23 Oktober 2008

Harga minyak turun lagi: tetap kuatkah kebijakan energi terbarukan? [2]

Turunnya harga minyak dan pengaruhnya pada tertatih-tatih-nya [kembali] implementasi kebijakan energi alternatif, ternyata punya sejarah nyatanya. Ini terjadi di Amerika Serikat pada tahun 1980-an. Pada waktu itu, harga minyak yang tinggi akibat krisis minyak 1972-1973 dan 1979, telah menyebabkan Amerika Serikat menoleh pada energi alternatif seperti angin. Tetapi kebijakan yang menyokong energi alternatif itu tiba-tiba langsung ambruk ketika harga minyak, terutama di awal tahun 1983-an dst, terus turun.

Sekarang juga kejadiannya hampir sama.
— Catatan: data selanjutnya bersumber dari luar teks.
Porphyrin and chlorophyll metabolism in Treponema pallidum subsp. pallidum SS14
Subsystem of 455434.6 (emmamglass/PATHGENN), a genome-scale metabolic model of Treponema pallidum subsp. pallidum SS14. It holds 5 reactions and 8 genes.
The model file names no subsystems; reactions are grouped by the subsystem or pathway that their identifiers have in BiGG, VMH, KEGG or MetaCyc.

- S-Adenosyl-L-methionine + Cobalt-precorrin 5B <=> S-Adenosyl-homocysteine + Cobalt-precorrin 6 + H+ in the cytosol. S-Adenosyl-L-Methionine:Cobalt-Precorrin-5B (C1)-Methyltransferase (EC 2.1.1.195), encoded by pth:PTH_0951 or fpra:CG447_11805 or fpr:FP2_02770.
- CoproporphyrinogenIII + 2 S-Adenosyl-L-methionine <=> ProtoporphyrinogenIX + 2 5'-Deoxyadenosine + 2 CO2 + 2 L-Methionine in the cytosol. Coproporphyrinogen-Iii:S-Adenosyl-L-Methionine Oxidoreductase(Decarboxylating) (EC 1.3.98.3, 1.3.99.22), encoded by dfg:B0537_14340 or ssg:Selsp_1763.
- L-Glutamate1-semialdehyde <=> 5-Aminolevulinate in the cytosol. (S)-4-Amino-5-oxopentanoate 4,5-aminomutase (EC 5.4.3.8), encoded by mgy:MGMSRv2__0130.
- Mg + Protoporphyrin + H2O + ATP <=> Mg-protoporphyrin IX + ADP + Phosphate + 3 H+ in the cytosol. Magnesium-protoporphyrin IX chelatase (EC 6.6.1.1), encoded by cdh:CDB402_1400.
- alpha-Ribazole 5'-phosphate + H2O => alpha-Ribazole + Phosphate in the cytosol. alpha-ribazole 5-phosphate phosphatase (EC 3.1.3.73), encoded by kre:GWK63_00375.
The Consensus Genome-Scale Metabolic Model of Yeast (hongzhonglu/digital_cell_course): Alanine, aspartate and glutamate metabolism
Organism: Saccharomyces cerevisiae S288C
12 reactions and 13 genes.

1. 4-aminobutyrate transaminase, EC 2.6.1.19
   2-oxoglutarate + gamma-aminobutyrate -> L-glutamate + succinic semialdehyde  (cytoplasm)
   Genes: UGA1 [YGR019W]
   Evidence: PMID 10590462

2. aspartate transaminase, EC 2.6.1.1
   2-oxoglutarate + L-aspartate <-> L-glutamate + oxaloacetate  (cytoplasm)
   Genes: AAT2 [YLR027C]
   Evidence: PMID 1859361

3. glutamine synthetase, EC 6.3.1.2
   ammonium + ATP + L-glutamate -> ADP + H+ + L-glutamine + phosphate  (cytoplasm)
   Genes: GLN1 [YPR035W]
   Evidence: PMID 9611819

4. asparagine synthase (glutamine-hydrolysing), EC 6.3.5.4
   ATP + H2O + L-aspartate + L-glutamine -> AMP + diphosphate + H+ + L-asparagine + L-glutamate  (cytoplasm)
   Genes: ASN2 [YGR124W] or ASN1 [YPR145W]
   Evidence: PMID 9881155

5. L-asparaginase, EC 3.5.1.1
   H2O + L-asparagine -> ammonium + L-aspartate  (cytoplasm)
   Genes: ASP1 [YDR321W]
   Evidence: PMID 8026756

6. L-Alanine:2-oxoglutarate aminotransferase, EC 2.6.1.2
   2-oxoglutarate + L-alanine <-> L-glutamate + pyruvate  (cytoplasm)
   Genes: ALT2 [YDR111C]
   Note: added after new annotation (PR #142)

7. glutamate synthase (NADH2), EC 1.4.1.14
   2-oxoglutarate + H+ + L-glutamine + NADH -> 2 L-glutamate + NAD  (cytoplasm)
   Genes: GLT1 [YDL171C]
   Evidence: PMID 9657994

8. succinate-semialdehyde dehydrogenase (NADP), EC 1.2.1.16
   H2O + NADP(+) + succinic semialdehyde -> 2 H+ + NADPH + succinate  (cytoplasm)
   Genes: UGA2 [YBR006W]
   Evidence: PMID 11031268

9. aspartate transaminase, EC 2.6.1.1
   2-oxoglutarate + L-aspartate <-> L-glutamate + oxaloacetate  (peroxisome)
   Genes: AAT2 [YLR027C]
   Evidence: PMID 9288922

10. glutamate dehydrogenase (NADP), EC 1.4.1.4
   2-oxoglutarate + ammonium + H+ + NADPH -> H2O + L-glutamate + NADP(+)  (cytoplasm)
   Genes: GDH3 [YAL062W] or GDH1 [YOR375C]

11. aspartate transaminase, EC 2.6.1.1
   L-glutamate + oxaloacetate -> 2-oxoglutarate + L-aspartate  (mitochondrion)
   Genes: AAT1 [YKL106W]
   Evidence: PMID 1482685

12. L-alanine transaminase, EC 2.6.1.2
   2-oxoglutarate + L-alanine <-> L-glutamate + pyruvate  (mitochondrion)
   Genes: ALT1 [YLR089C]
[Reaction sequence 44]
(1) GTP <=> Formamidopyrimidine nucleoside triphosphate. GTP + H2O <=> Formamidopyrimidine nucleoside triphosphate (R00428, EC 3.5.4.16). Catalysed by GTP cyclohydrolase IA: folE (LNP23_10410), folE (LNP23_11830).
(2) Formamidopyrimidine nucleoside triphosphate <=> 2,5-Diaminopyrimidine nucleoside triphosphate. Formamidopyrimidine nucleoside triphosphate + H2O <=> 2,5-Diaminopyrimidine nucleoside triphosphate + Formate (R05046, EC 3.5.4.16). Catalysed by GTP cyclohydrolase IA: folE.
(3) 2,5-Diaminopyrimidine nucleoside triphosphate <=> 2,5-Diamino-6-(5'-triphosphoryl-3',4'-trihydroxy-2'-oxopentyl)-amino-4-oxopyrimidine (R05048, EC 3.5.4.16). Catalysed by GTP cyclohydrolase IA: folE.
(4) 2,5-Diamino-6-(5'-triphosphoryl-3',4'-trihydroxy-2'-oxopentyl)-amino-4-oxopyrimidine <=> 7,8-Dihydroneopterin 3'-triphosphate. 7,8-Dihydroneopterin 3'-triphosphate + H2O <=> 2,5-Diamino-6-(5'-triphosphoryl-3',4'-trihydroxy-2'-oxopentyl)-amino-4-oxopyrimidine (R04639, EC 3.5.4.16). Catalysed by GTP cyclohydrolase IA: folE.
(5) 7,8-Dihydroneopterin 3'-triphosphate <=> Dihydroneopterin phosphate. Reaction R04638. No gene of this genome is placed on this step.
(6) Dihydroneopterin phosphate <=> 7,8-Dihydroneopterin. Reaction R04621. No gene of this genome is placed on this step.
* Alternative to steps 5-6: 7,8-Dihydroneopterin 3'-triphosphate <=> 7,8-Dihydroneopterin. 7,8-Dihydroneopterin 3'-triphosphate + 3 H2O <=> 7,8-Dihydroneopterin + 3 Orthophosphate (R04620, EC 3.1.3.1). Catalysed by alkaline phosphatase: LNP23_10450, LNP23_17695.
(7) 7,8-Dihydroneopterin <=> 6-(Hydroxymethyl)-7,8-dihydropterin. 7,8-Dihydroneopterin <=> Glycolaldehyde + 6-(Hydroxymethyl)-7,8-dihydropterin (R03504, EC 4.1.2.25). Catalysed by 7,8-dihydroneopterin aldolase/epimerase/oxygenase: folB (LNP23_04630).
(8) 6-(Hydroxymethyl)-7,8-dihydropterin <=> 6-Hydroxymethyl-7,8-dihydropterin diphosphate. Reaction R03503. No gene of this genome is placed on this step.
(9) From the product of step 7: 6-(Hydroxymethyl)-7,8-dihydropterin <=> Dihydropteroate. 6-(Hydroxymethyl)-7,8-dihydropterin + 4-Aminobenzoate <=> Dihydropteroate + H2O (R03066, EC 2.5.1.15). Catalysed by dihydropteroate synthase: folP (LNP23_14090).
(10) From the product of step 8: 6-Hydroxymethyl-7,8-dihydropterin diphosphate <=> Dihydropteroate. 6-Hydroxymethyl-7,8-dihydropterin diphosphate + 4-Aminobenzoate <=> Diphosphate + Dihydropteroate (R03067, EC 2.5.1.15). Catalysed by dihydropteroate synthase: folP.
(11) Dihydropteroate <=> Dihydrofolate. ATP + Dihydropteroate + L-Glutamate <=> ADP + Orthophosphate + Dihydrofolate (R02237, EC 6.3.2.12, 6.3.2.17). Catalysed by dihydrofolate synthase / folylpolyglutamate synthase: LNP23_02355.
(12) Dihydrofolate <=> Tetrahydrofolate. Tetrahydrofolate + NAD+ <=> Dihydrofolate + NADH + H+ (R00936, EC 1.5.1.3). Catalysed by dihydrofolate reductase: LNP23_07185. Alternatively: Tetrahydrofolate + NADP+ <=> Dihydrofolate + NADPH + H+ (R00939, EC 1.5.1.3). Catalysed by dihydrofolate reductase: LNP23_07185.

Kebijakan energi alternatif mulai menghadapi musuh sebenarnya: harga fosil fuel yang rendah.

Dalam pandangan saya, ini merupakan hal yang wajar karena, sepertinya kebijakan energi alternatif terlalu digantungkan pada naik-turunnya harga energi fosil; yang sebenarnya, secara ekonomi, masuk akal. Tetapi itu juga menunjukkan tidak 'merdeka'-nya kebijakan energi alternatif itu.
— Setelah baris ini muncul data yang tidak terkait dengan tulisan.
One subsystem of EMBL GEMs Peptostreptococcus stomatis DSM 17678, a genome-scale metabolic model of Peptostreptococcus stomatis DSM 17678: 3 reactions and 1 gene.
The model file names no subsystems; reactions are grouped by the subsystem or pathway that their identifiers have in BiGG, VMH, KEGG or MetaCyc.

1. 5 deoxyribos 5 ylhomocysteinase, EC 4.4.1.21
   H2O + S-Ribosyl-L-homocysteine → L-Homocysteine + D-Ribose  (cytosol)

2. L methionine S oxide reductase  trdrd, EC 1.8.4.13, 1.8.4.14
   Reduced thioredoxin + L Methionine S oxide → H2O + L-Methionine + Oxidized thioredoxin  (cytosol)
   Genes: msrA [WP_007788040_1]

3. L methionine S oxide reductase  H2O2
   Hydrogen peroxide + L-Methionine → H2O + L Methionine S oxide  (cytosol)
   Genes: msrA [WP_007788040_1]

Subsystem: Amino acids and related molecules
Latilactobacillus_sakei_ELA214065_testmultiplegenomes (TheMEMOLab/SalmonMicrobialGenomeAtlas_SMGA): Cholesterol metabolism
Organism: Latilactobacillus sakei
4 reactions and 3 genes.

- Dimethylallyl diphosphate + Isopentenyl diphosphate => Geranyl diphosphate + Diphosphate in the cytosol. Dimethylallyltranstransferase (EC 2.5.1.1), no gene assigned.
- Geranyl diphosphate + Isopentenyl diphosphate => Farnesyl diphosphate + Diphosphate in the cytosol. Geranyltranstransferase (EC 2.5.1.10), encoded by Latilactobacillus_sakei_ELA214065__testmultiplegenomes.RAST.CDS.824.
- Farnesyl diphosphate + Isopentenyl diphosphate => Diphosphate + trans,trans,cis-Geranylgeranyl diphosphate in the cytosol. Farnesyltranstransferase (Trans, Trans, Cis-Geranylgeranyl Diphosphate-Generating) (EC 2.5.1.-), encoded by Latilactobacillus_sakei_ELA214065__testmultiplegenomes.RAST.CDS.1268.
- CoA + (R)-mevalonate + 2 NADP+ <=> 2 H+ + Hydroxymethylglutaryl-CoA + 2 NADPH in the cytosol. (R)-Mevalonate:NADP+ Oxidoreductase (Coa Acylating), encoded by Latilactobacillus_sakei_ELA214065__testmultiplegenomes.RAST.CDS.1489.
21. cadmium transport out via ABC system (CD2abc1), EC 3.6.3.3, 3.6.3.46
   ATP [cytosol] + Cadmium [cytosol] + H2O [cytosol] => ADP [cytosol] + Cadmium [extracellular space] + H+ [cytosol] + phosphate [cytosol]
   Genes: Tepidimicrobiaceae_MAG_02__testmultiplegenomes.RAST.CDS.1417 or Tepidimicrobiaceae_MAG_02__testmultiplegenomes.RAST.CDS.2381 or Tepidimicrobiaceae_MAG_02__testmultiplegenomes.RAST.CDS.181

22. L-cysteinylglycine transport via ABC system (CGLYabc)
   ATP [cytosol] + L-cysteinylglycine [extracellular space] + H2O [cytosol] => ADP [cytosol] + L-cysteinylglycine [cytosol] + H+ [cytosol] + phosphate [cytosol]
   Genes: Tepidimicrobiaceae_MAG_02__testmultiplegenomes.RAST.CDS.2510 or Tepidimicrobiaceae_MAG_02__testmultiplegenomes.RAST.CDS.1841

23. Chloride/proton antiport (CLt4r)
   2 Chloride [extracellular space] + H+ [cytosol] <=> 2 Chloride [cytosol] + H+ [extracellular space]

24. CO2 Transporter via Diffusion (CO2t)
   CO2 [extracellular space] <=> CO2 [cytosol]

25. cobalt transport out via proton antiporter (COBALTt)
   Co2+ [extracellular space] + H+ [cytosol] <=> Co2+ [cytosol] + H+ [extracellular space]

26. chromate transport out via proton antiport (CRO4t3)
   chromate [cytosol] + H+ [extracellular space] <=> chromate [extracellular space] + H+ [cytosol]
   Genes: Tepidimicrobiaceae_MAG_02__testmultiplegenomes.RAST.CDS.1515 or Tepidimicrobiaceae_MAG_02__testmultiplegenomes.RAST.CDS.1514

27. M-diaminopimelic acid ABC transport (DAPabc)
   meso-2,6-Diaminoheptanedioate [extracellular space] + ATP [cytosol] + H2O [cytosol] => meso-2,6-Diaminoheptanedioate [cytosol] + ADP [cytosol] + H+ [cytosol] + phosphate [cytosol]

28. Transport of Iron (Fe2+) (FE2t)
   Fe2+ [extracellular space] => Fe2+ [cytosol]
   Genes: Tepidimicrobiaceae_MAG_02__testmultiplegenomes.RAST.CDS.1419

29. iron (III) transport via ABC system (FE3abc), EC 3.6.3.30
   ATP [cytosol] + Fe3+ [extracellular space] + H2O [cytosol] => ADP [cytosol] + Fe3+ [cytosol] + H+ [cytosol] + phosphate [cytosol]

30. Folate Transport via Proton Symport (FOLt)
   Folate [extracellular space] + H+ [extracellular space] <=> Folate [cytosol] + H+ [cytosol]

31. fumarate reversible transport via symport (FUMt2r)
   Fumarate [extracellular space] + H+ [extracellular space] <=> Fumarate [cytosol] + H+ [cytosol]
   Genes: Tepidimicrobiaceae_MAG_02__testmultiplegenomes.RAST.CDS.682

32. D-glucose transport via PEP:Pyr PTS (GLCpts)
   D-glucose [extracellular space] + Phosphoenolpyruvate [cytosol] => D-Glucose 6-phosphate [cytosol] + Pyruvate [cytosol]
   Genes: Tepidimicrobiaceae_MAG_02__testmultiplegenomes.RAST.CDS.856

33. L-glutamine transport via ABC system (GLNabc), EC 3.6.3.21
   ATP [cytosol] + L-glutamine [extracellular space] + H2O [cytosol] => ADP [cytosol] + L-glutamine [cytosol] + H+ [cytosol] + phosphate [cytosol]
   Genes: Tepidimicrobiaceae_MAG_02__testmultiplegenomes.RAST.CDS.1132

34. L-glutamate transport via proton symport, reversible (GLUt2r)
   L-glutamate [extracellular space] + H+ [extracellular space] <=> L-glutamate [cytosol] + H+ [cytosol]
   Genes: Tepidimicrobiaceae_MAG_02__testmultiplegenomes.RAST.CDS.560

Nah di Indonesia, kebijakan energi alternatif, tidak hanya digantungkan pada volatilitas harga bahan bakar fosil, tetapi juga sebagai sarana untuk mengurangi kemiskinan. Sehingga seharusnya, kebijakan energi alternatif, terutama yang padat karya, seperti biofuel, bisa terus dilanjutkan tanpa harus tergantung pada naik-turunnya harga bahan bakar fosil.